Contribution from freelance writer Chris Richardson
Every once in a while, the Leka Team is happy to welcome external contributors and share their food for thoughts. This post has been written by Chris Richardson who is an editor at EssayGeeks. He is also a professional content writing expert in such topics as career growth, self-improvement, blogging, and technology innovations. Feel free to connect with him on Google+.
Immersing autistic students in the art of poetry is a great way to bond with them, help them feel more accepted, broaden the teaching/learning process, and possibly create a lifelong hobby. Studies have shown that stimulating creativity and inspiring students to work with literature, especially poetry, aids their learning process. It is the puzzling and mysterious language of the poems which makes students with autism show deep interest for the genre.
That being said, how could you as a teacher, or a parent as well, help these children create poems and help them discover the beautiful world of poetry?
1. Inspire Your Students
This principle applies to every student and even more so to students with autism -- the teacher can be both the villain and the hero. Children with autism tend to connect deeply with their role models and the educator has the chance to be the source of inspiration and motivate their students.

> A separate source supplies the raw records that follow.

- SURF6: (cell type enhanced, 11.6 nCPM)
- MALRD1 (MAM and LDL receptor class A domain containing 1): (cell type enhanced, 924.3 nCPM)
- EEF1G: (cell type enhanced, 58.0 nCPM)
- ALDH1B1: (cell type enhanced, 123.8 nCPM)
- EPCAM: (cell type enhanced, 1256.9 nCPM)
- HPDL: (cell type enhanced, 11.6 nCPM)
- HSD3B7: (cell type enhanced, 38.7 nCPM)
- SMOC2: (cell type enhanced, 611.0 nCPM)
- TCF19: (cell type enhanced, 3.9 nCPM)
- FUT6: (cell type enhanced, 54.1 nCPM)
- ENSG00000266953: (cell type enhanced, 7.7 nCPM)
- PLK1: (cell type enhanced, 30.9 nCPM)
- OXGR1: (cell type enhanced, 7.7 nCPM)
- LGALS4: (cell type enhanced, 974.6 nCPM)
- OOEP: (cell type enhanced, 1086.7 nCPM)
- RPS10: (cell type enhanced, 2223.8 nCPM)
- EPHB2 (EPH receptor B2): (cell type enhanced, 425.4 nCPM)
- TMPRSS4: (cell type enhanced, 228.2 nCPM)
- TK1: (cell type enhanced, 81.2 nCPM)
- MUC3A: (cell type enhanced, 127.6 nCPM)
- TMEM176B: (cell type enhanced, 239.8 nCPM)
- OTC: (cell type enhanced, 46.4 nCPM)
- HNF4G: (cell type enhanced, 375.1 nCPM)
- ZNF296: (cell type enhanced, 30.9 nCPM)
- ZNF511: (cell type enhanced, 23.2 nCPM)
- USH1C: (cell type enhanced, 85.1 nCPM)
- SUPT4H1: (cell type enhanced, 15.5 nCPM)
- RGMB: (cell type enhanced, 286.2 nCPM)
- CLDN3: (cell type enhanced, 935.9 nCPM)
- PLA2G2A: (cell type enriched, 12514.9 nCPM)
- DCUN1D3: (cell type enhanced, 3.9 nCPM)
- NFE2L3: (cell type enhanced, 293.9 nCPM)
- RRM2: (cell type enhanced, 92.8 nCPM)
- SEMA4G: (cell type enhanced, 34.8 nCPM)
- ENSG00000259784: (cell type enhanced, 3.9 nCPM)
- PTPRH: (cell type enhanced, 61.9 nCPM)
- EPHB3: (cell type enhanced, 92.8 nCPM)
- CCL25: (group enriched, 874.0 nCPM)
- MT-ND2: (cell type enhanced, 15546.9 nCPM)
- GSDMA: (cell type enhanced, 11.6 nCPM)
- DCST2: (cell type enhanced, 19.3 nCPM)
- SLC52A3 (solute carrier family 52 member 3): (cell type enhanced, 23.2 nCPM)
- CLRN3: (cell type enhanced, 46.4 nCPM)
- HMGA1: (cell type enhanced, 526.0 nCPM)
- KCNE3: (cell type enhanced, 69.6 nCPM)
- RPS17: (cell type enhanced, 2258.6 nCPM)
- FIBCD1: (cell type enhanced, 11.6 nCPM)
- ADH1C: (cell type enhanced, 116.0 nCPM)
- CDCA7: (cell type enhanced, 170.2 nCPM)
- RDH5: (cell type enhanced, 7.7 nCPM)
- PLCB3: (cell type enhanced, 65.7 nCPM)
- GCSH: (cell type enhanced, 3.9 nCPM)
- TSPAN8: (cell type enhanced, 1492.8 nCPM)
- RNASEK-C17orf49 (RNASEK-C17orf49 readthrough): (cell type enhanced, 3.9 nCPM)
- C9orf152: (cell type enhanced, 61.9 nCPM)
- GBA3: (cell type enhanced, 58.0 nCPM)
- KIFC1 (kinesin family member C1): (cell type enhanced, 15.5 nCPM)
- ATP2C2: (cell type enhanced, 127.6 nCPM)
- DACT1: (cell type enhanced, 3.9 nCPM)
- IGFBPL1: (cell type enhanced, 11.6 nCPM)
- C2orf15: (cell type enhanced, 3.9 nCPM)
- BTNL3: (cell type enhanced, 42.5 nCPM)
- APLN (apelin): (cell type enhanced, 3.9 nCPM)
- ARSL: (cell type enhanced, 77.3 nCPM)
- NBPF10: (cell type enhanced, 30.9 nCPM)
- ANO9: (cell type enhanced, 65.7 nCPM)
- NR1I2 (nuclear receptor subfamily 1 group I member 2): (cell type enhanced, 11.6 nCPM)
- TMEM102: (cell type enhanced, 3.9 nCPM)
- CERS6: (cell type enhanced, 823.8 nCPM)
- ANXA13 (annexin A13): (cell type enhanced, 65.7 nCPM)
- MISP: (cell type enhanced, 108.3 nCPM)
- SMIM41: (cell type enhanced, 7.7 nCPM)
- IYD: (cell type enhanced, 19.3 nCPM)
- ZC3H11C: (cell type enhanced, 3.9 nCPM)
- ITLN2: (cell type enriched, 1902.8 nCPM)
- MT1H: (cell type enhanced, 642.0 nCPM)
- SAPCD2: (cell type enhanced, 19.3 nCPM)
- DEFA6: (cell type enriched, 45828.7 nCPM)
- VDR (vitamin D receptor): (cell type enhanced, 170.2 nCPM)
- RNASE4: (cell type enhanced, 42.5 nCPM)
- OR9Q1: (cell type enhanced, 3.9 nCPM)
- CCRL2: (cell type enhanced, 15.5 nCPM)
- UTS2: (cell type enhanced, 15.5 nCPM)
- HESX1: (cell type enhanced, 19.3 nCPM)
- ZNF311 (zinc finger protein 311): (cell type enhanced, 3.9 nCPM)
- GFI1: (cell type enhanced, 23.2 nCPM)
- EPS8L3: (cell type enhanced, 85.1 nCPM)
- PKD1L3: (group enriched, 85.1 nCPM)
- S100A5: (cell type enhanced, 3.9 nCPM)
- STX19: (cell type enhanced, 42.5 nCPM)
- CENPV: (cell type enhanced, 92.8 nCPM)
- CYP2C18: (cell type enhanced, 3.9 nCPM)
- HPCAL1: (cell type enhanced, 305.5 nCPM)
- TACO1: (cell type enhanced, 15.5 nCPM)
- ENSG00000273047: (cell type enhanced, 3.9 nCPM)
- RPL36A: (cell type enhanced, 1972.4 nCPM)
- ELAPOR1: (cell type enhanced, 506.6 nCPM)
- PLEKHJ1: (cell type enhanced, 212.7 nCPM)
- TERT (telomerase reverse transcriptase): (cell type enhanced, 3.9 nCPM)
- CCL15: (cell type enhanced, 3.9 nCPM)
- LOC128125816: (cell type enriched, 3.9 nCPM)
- IMPDH2: (cell type enhanced, 139.2 nCPM)
- SYCE1L: (cell type enhanced, 112.2 nCPM)
- TMEM150B: (cell type enhanced, 11.6 nCPM)
- FOXA2 (forkhead box A2): (cell type enhanced, 38.7 nCPM)
- NAT2: (cell type enhanced, 7.7 nCPM)
- URAD: (cell type enhanced, 46.4 nCPM)
- ERAS: (cell type enhanced, 3.9 nCPM)
- PRR15L: (cell type enhanced, 89.0 nCPM)
- ZNF575: (cell type enhanced, 15.5 nCPM)
- LRRC31: (cell type enhanced, 15.5 nCPM)
- QTRT1: (cell type enhanced, 255.2 nCPM)
- IGSF23: (cell type enhanced, 11.6 nCPM)
- NGEF: (cell type enhanced, 46.4 nCPM)
- RNF186: (cell type enhanced, 46.4 nCPM)
- ACADS: (cell type enhanced, 112.2 nCPM)
- DCST1: (group enriched, 15.5 nCPM)
- RAB6D: (cell type enhanced, 3.9 nCPM)
- SPIRE2: (cell type enhanced, 119.9 nCPM)
- NLRP14: (cell type enhanced, 3.9 nCPM)
- BNIP5 (BCL2 interacting protein 5): (cell type enhanced, 170.2 nCPM)
- TAC3: (cell type enhanced, 11.6 nCPM)
- FCAMR: (group enriched, 3.9 nCPM)
- SNX32: (cell type enhanced, 69.6 nCPM)
- MTMR11: (cell type enhanced, 46.4 nCPM)
- TMEM106C: (cell type enhanced, 208.8 nCPM)
- SELENBP1 (selenium binding protein 1): (cell type enhanced, 278.5 nCPM)
- INAVA: (cell type enhanced, 73.5 nCPM)
- ENSG00000285625: (cell type enhanced, 3.9 nCPM)
- DDO: (cell type enhanced, 11.6 nCPM)
- CDX2: (cell type enhanced, 150.8 nCPM)
- BRINP3: (cell type enhanced, 224.3 nCPM)
- IDH2: (cell type enhanced, 437.0 nCPM)
- PPP1R1B: (cell type enhanced, 259.1 nCPM)
- OLFM4: (cell type enhanced, 6605.5 nCPM)
- CABP7: (cell type enhanced, 3.9 nCPM)
- MPST (mercaptopyruvate sulfurtransferase): (cell type enhanced, 313.3 nCPM)
- GATA5: (cell type enhanced, 19.3 nCPM)
- ITGA6: (cell type enhanced, 947.5 nCPM)
- GRB7: (cell type enhanced, 143.1 nCPM)
- RAB26: (cell type enhanced, 247.5 nCPM)
- TMEM176A: (cell type enhanced, 189.5 nCPM)
- AICDA: (cell type enhanced, 3.9 nCPM)
- VIL1: (cell type enhanced, 131.5 nCPM)
- ALKAL1: (cell type enhanced, 7.7 nCPM)
- HNF1A: (cell type enhanced, 11.6 nCPM)
- CCL24: (cell type enhanced, 154.7 nCPM)
- PKMYT1 (protein kinase, membrane associated tyrosine/threonine 1): (cell type enhanced, 19.3 nCPM)
- RNASEH2A (ribonuclease H2 subunit A): (cell type enhanced, 11.6 nCPM)
- MNX1: (cell type enhanced, 42.5 nCPM)
- SMIM31 (small integral membrane protein 31): (cell type enhanced, 77.3 nCPM)
- PGLYRP4: (cell type enhanced, 3.9 nCPM)
- GNG4: (cell type enhanced, 58.0 nCPM)
- ARHGEF19 (Rho guanine nucleotide exchange factor 19): (cell type enhanced, 27.1 nCPM)
- CES3: (cell type enhanced, 27.1 nCPM)
- NHERF4: (cell type enhanced, 19.3 nCPM)
- CYB5R5: (cell type enhanced, 3.9 nCPM)
- ENSG00000251537: (cell type enhanced, 7.7 nCPM)
- HEPACAM2: (cell type enhanced, 69.6 nCPM)
- CRACR2A: (cell type enhanced, 104.4 nCPM)
- TRPV3 (transient receptor potential cation channel subfamily V member 3): (cell type enhanced, 15.5 nCPM)
- R3HDML: (cell type enhanced, 11.6 nCPM)
- CPSF4L: (cell type enhanced, 7.7 nCPM)
- CHDH (choline dehydrogenase): (cell type enhanced, 65.7 nCPM)
- ENSG00000255432: (cell type enhanced, 7.7 nCPM)
- TNFSF15: (cell type enhanced, 27.1 nCPM)
- PDE4C: (cell type enhanced, 7.7 nCPM)
- ALG1L2: (cell type enhanced, 15.5 nCPM)
- GATA4 (GATA binding protein 4): (cell type enhanced, 7.7 nCPM)
- VIPR1: (cell type enhanced, 50.3 nCPM)
- NOXO1 (NADPH oxidase organizer 1): (cell type enhanced, 19.3 nCPM)
- IL17RE (interleukin 17 receptor E): (cell type enhanced, 58.0 nCPM)
- CHRNA10: (cell type enhanced, 3.9 nCPM)
- AC004556.3: (cell type enhanced, 58.0 nCPM)
- MOGAT3: (cell type enhanced, 38.7 nCPM)
- EXD3: (cell type enhanced, 119.9 nCPM)
- FAM131B: (cell type enhanced, 3.9 nCPM)
- FGFR4: (cell type enhanced, 38.7 nCPM)
- CLEC18A (C-type lectin domain family 18 member A): (cell type enhanced, 3.9 nCPM)
- CDH17: (cell type enhanced, 139.2 nCPM)
- KIF12: (cell type enhanced, 54.1 nCPM)
- SLC16A13: (cell type enhanced, 30.9 nCPM)
- ANKRD34A (ankyrin repeat domain 34A): (cell type enhanced, 3.9 nCPM)
- BRIP1: (cell type enhanced, 73.5 nCPM)
- FCGRT: (cell type enhanced, 584.0 nCPM)
- STEAP1B: (cell type enhanced, 626.5 nCPM)
- FOXH1: (cell type enhanced, 3.9 nCPM)
- CDT1: (cell type enhanced, 50.3 nCPM)
- NR0B2: (cell type enhanced, 23.2 nCPM)
- ENSG00000258311: (cell type enhanced, 3.9 nCPM)
- NDST2: (cell type enhanced, 3.9 nCPM)
- TRAIP: (cell type enhanced, 11.6 nCPM)
- FOXA3: (cell type enhanced, 73.5 nCPM)
- VRTN: (cell type enhanced, 3.9 nCPM)
- MICA: (cell type enhanced, 23.2 nCPM)
- FASTKD5: (group enriched, 3.9 nCPM)
- FUT2: (cell type enhanced, 89.0 nCPM)
- PTH: (cell type enhanced, 3.9 nCPM)
- CDX1 (caudal type homeobox 1): (cell type enhanced, 166.3 nCPM)
- DISP2: (cell type enhanced, 38.7 nCPM)
- DACH1: (cell type enhanced, 858.6 nCPM)
- ARHGAP8: (cell type enhanced, 15.5 nCPM)
- RPP21: (cell type enhanced, 27.1 nCPM)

It is paramount to treat all students as unique persons and pay individual attention. Be both the teacher and a friend. Showing strong interest and passion for the subject matter helps students to invest themselves into the both logically and emotionally. It is vital to help them set their own personal goals and to encourage ambition. Lastly, at the beginning, try writing poems in groups and slowly transition towards writing poems individually.
2. Combine Drawing and Poetry
Combining drawing and writing poems might be the best way to teach autistic children how to write a poem. This method is especially helpful for shy and closed-off students, since it makes self-expression easier and less demanding.
You could ask the students to work individually or in groups. With beginners it is for the best to start with drawing and transition towards writing. At first, ask the students to think of something interesting and make a sketch of it. Then, ask them to explain their drawings on paper. Start slow and steady. As they become more comfortable with the task, slowly increase the difficulty by asking them to work individually, by imposing a theme, by making the requirements for the poem more specific and more challenging, etc.
3. Reading and Music
Reading poetry and listening to music are a great way to introduce children with autism to poetry. This will help them appreciate poetry.
Start with something simple and easy. Make sure that the children have copies of the poem you read or the lyrics they listen to. That'll help them visualize. It is vital to start with poems and/or songs which use lots of rhyme and steady rhythm. This soothes the children and helps them learn the concept of poetry easily. It helps tremendously for you to sing, since they accept the lyrics even more emotionally and personally. Lastly, make a transition and ask the students to write lyrics for a simple tune or retell the story of a poem they liked.
4. PowerPoint Presentations
One of the easiest ways that autistic children learn is from visual prompts. Thus, it comes as no surprise that one of the best ways to teach them how to write poems is PowerPoint presentation.
Using presentations works best in combination with reading and listening to music. Feel free to include videos and GIFs in your presentations as well. Break the lyrics of a song or the lines of a poem in separate slides. Don’t forget to include images, since they help autistic students to make associations between the text and real-life situations. After a few tries, try group work and, using PowerPoint presentations, ask the students to un-jumble a jumbled song. This would serve as a great transition towards tasking them with a poem of their own.
Sometimes, the children do not even need to know that they are working on a poem in order to learn how to write poems intrinsically. A great way to teach them how to write a song is to make a game out of it.
Learn what their interests and hobbies are and try to write short and simple poems for them. Later, combine these poems with any game that the children enjoy - from "Hangman", to "Simon Says" and "DONKEY". No matter what, make sure the children pay active attention to the poems. Then, you could task them to write a song of their own and use it in their favorite game.
6. Acrostic Poems
This may be the most interesting way for teaching writing. There is not a need for deep explanations - at the beginning, let the children work in groups before transitioning towards individual work. Based on their interests and the material they learn in general, provide themes and topics, and start by working together with them. This way is especially effective since students with autism see the task as a puzzle and not as writing a poem.
7. Field trips
You do not need to go for a full-scale field trip to teach students how to write poems. A simple walk in the park or some time outside in the schoolyard would do just fine. It is simple, really - ask the students to jot down how they feel throughout the "field trip". Make sure to give them context, like: how the sound of the wind in the trees makes them feel, or how they feel when they sit in the grass, etc. In other words, set a theme. Later, ask them to work in groups and help them follow an example of a similar poem.
And, let's not forget -- no matter how effective the methods are, patience is the key. Some methods might work great, others not so much. Some children might find the tasks enjoyable, others might struggle or even resist to participate. No matter what happens, be patient and remember that everything is for their wellbeing.